Sol-gel processing of metal-organic frameworks

Abstract

Sol-gel processing represents a powerful and versatile strategy for the preparation of functional inorganic and hybrid materials that facilitate control over the molecular composition, as well as organization of the materials at the various length scales relevant to fundamental and applied research. Recent advances have enabled its use for the processing of an emerging class of functional porous materials called metal–organic frameworks (MOFs). Here, sol–gel approaches can be employed for the direct manipulation of MOFs, or as a route to the construction of composite materials where the properties of the MOF are synergistically combined with those of a carefully chosen inorganic phase.
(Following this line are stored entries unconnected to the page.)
Glutathione metabolism - Citrobacter freundii complex sp. CFNIH3
KEGG pathway cfq00480
Organism: Citrobacter freundii complex sp. CFNIH3 (Prokaryotes > Bacteria > Enterobacteria > Citrobacter)
Class: Metabolism > Metabolism of other amino acids

[Glutathione biosynthesis, glutamate => glutathione (module M00118, complete in this genome)]
Step 1: L-Glutamate => gamma-L-Glutamyl-L-cysteine. ATP + L-Glutamate + L-Cysteine <=> ADP + Orthophosphate + gamma-L-Glutamyl-L-cysteine (R00894, EC 6.3.2.2). Catalysed by glutamate---cysteine ligase: gshA (C2U38_19440); glutamate---cysteine ligase / carboxylate-amine ligase: C2U38_06805.
Step 2: gamma-L-Glutamyl-L-cysteine => Glutathione. ATP + gamma-L-Glutamyl-L-cysteine + Glycine <=> ADP + Orthophosphate + Glutathione (R00497, EC 6.3.2.3). Catalysed by glutathione synthase: C2U38_20955.

[Further reactions]
* 5-Oxoproline => L-Glutamate. ATP + 5-Oxoproline + 2 H2O <=> ADP + Orthophosphate + L-Glutamate (R00251, EC 3.5.2.9). Catalysed by 5-oxoprolinase (ATP-hydrolysing) subunit A: C2U38_07520; 5-oxoprolinase (ATP-hydrolysing) subunit B: C2U38_07510; 5-oxoprolinase (ATP-hydrolysing) subunit C: C2U38_07515.
* NADPH + Glutathione disulfide => NADP+ + Glutathione. 2 Glutathione + NADP+ <=> Glutathione disulfide + NADPH + H+ (R00115, EC 1.8.1.7). Catalysed by glutathione reductase (NADPH): C2U38_00310.
* Glutathione => Glutathione disulfide. Hydrogen peroxide + 2 Glutathione <=> Glutathione disulfide + 2 H2O (R00274, EC 1.11.1.9). Catalysed by glutathione peroxidase: C2U38_12995, C2U38_13410.
* Glutathione => Cys-Gly + L-Glutamate. Glutathione + H2O <=> Cys-Gly + L-Glutamate (R00494, EC 3.4.19.13). Catalysed by gamma-glutamyltranspeptidase / glutathione hydrolase: C2U38_00760.
* Cys-Gly => Glycine + L-Cysteine. Cys-Gly + H2O <=> L-Cysteine + Glycine (R00899, EC 3.4.11.1, 3.4.11.2, 3.4.11.23, 3.4.13.-). Catalysed by leucyl aminopeptidase: C2U38_02525; aminopeptidase N: C2U38_08770; dipeptidase D: C2U38_04765; PepB aminopeptidase: C2U38_18325.
* Glutathione + L-Amino acid => (5-L-Glutamyl)-L-amino acid + Cys-Gly. Glutathione + L-Amino acid <=> Cys-Gly + (5-L-Glutamyl)-L-amino acid (R01262, EC 2.3.2.2). Catalysed by gamma-glutamyltranspeptidase / glutathione hydrolase: C2U38_00760.
* Spermidine + Glutathione => Glutathionylspermidine. ATP + Glutathione + Spermidine <=> ADP + Orthophosphate + Glutathionylspermidine (R01917, EC 6.3.1.8). Catalysed by glutathionylspermidine amidase/synthetase: C2U38_21575.
* Glutathionylspermidine => Spermidine + Glutathione. Glutathionylspermidine + H2O <=> Glutathione + Spermidine (R01918, EC 3.5.1.78). Catalysed by glutathionylspermidine amidase/synthetase: C2U38_21575.
* RX + Glutathione => R-S-Glutathione. RX + Glutathione <=> Halide + R-S-Glutathione (R03522, EC 2.5.1.18). Catalysed by glutathione S-transferase: C2U38_08360, C2U38_12690, C2U38_17000.
* R-S-Glutathione => R-S-Cysteinylglycine + L-Glutamate. R-S-Glutathione + H2O <=> R-S-Cysteinylglycine + L-Glutamate (R03916, EC 2.3.2.2). Catalysed by gamma-glutamyltranspeptidase / glutathione hydrolase: C2U38_00760.
* R-S-Cysteinylglycine => S-Substituted L-cysteine + Glycine. R-S-Cysteinylglycine + H2O <=> S-Substituted L-cysteine + Glycine (R04951, EC 3.4.11.1, 3.4.11.2, 3.4.11.23, 3.4.13.-). Catalysed by leucyl aminopeptidase: C2U38_02525; aminopeptidase N: C2U38_08770; dipeptidase D: C2U38_04765; PepB aminopeptidase: C2U38_18325.
* Glutathione <=> Cys-Gly + 5-Oxoproline (R11861, EC 4.3.2.7). Catalysed by glutathione-specific gamma-glutamylcyclotransferase: C2U38_10885.
* NADP+ => NADPH. Isocitrate + NADP+ <=> 2-Oxoglutarate + CO2 + NADPH + H+ (R00267, EC 1.1.1.42). Catalysed by isocitrate dehydrogenase: C2U38_10170.
* NADP+ => NADPH. 6-Phospho-D-gluconate + NADP+ <=> D-Ribulose 5-phosphate + CO2 + NADPH + H+ (R01528, EC 1.1.1.44). Catalysed by 6-phosphogluconate dehydrogenase: C2U38_15600.
* NADP+ => NADPH. beta-D-Glucose 6-phosphate + NADP+ <=> D-Glucono-1,5-lactone 6-phosphate + NADPH + H+ (R02736, EC 1.1.1.363, 1.1.1.49). Catalysed by glucose-6-phosphate 1-dehydrogenase: zwf (C2U38_14400).
* L-Ornithine => Putrescine. L-Ornithine <=> Putrescine + CO2 (R00670, EC 4.1.1.17). Catalysed by ornithine decarboxylase: speF (C2U38_07445), C2U38_21050.

[Modules complete in this genome]
* Glutathione biosynthesis, glutamate => glutathione (M00118)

In this review, we present the most significant progress made in this emerging area, according to four main synthetic strategies, with a particular focus on describing how sol–gel processing enhances the functionalities of the MOF. These strategies include (1) molecular scale manipulations of the pore surfaces of MOFs with sol–gel precursors; (2) the controlled positioning or growth of MOF crystals on inorganic surfaces; (3) the use of MOF crystals as templates for sol–gel processes (either within the pores, or at the external surfaces); and (4) the use of sol–gel-derived sacrificial inorganic templates for the structuring of MOF-based architectures. Each of these processing methods imparts unique properties to the systems and provides a route to higher-order architectures and material compositions not accessible through conventional approaches to MOF synthesis. Sol–gel processing provides promising routes toward new functional materials that display enhanced properties and are expected to play an important role in allowing MOFs to be optimized for specific applications.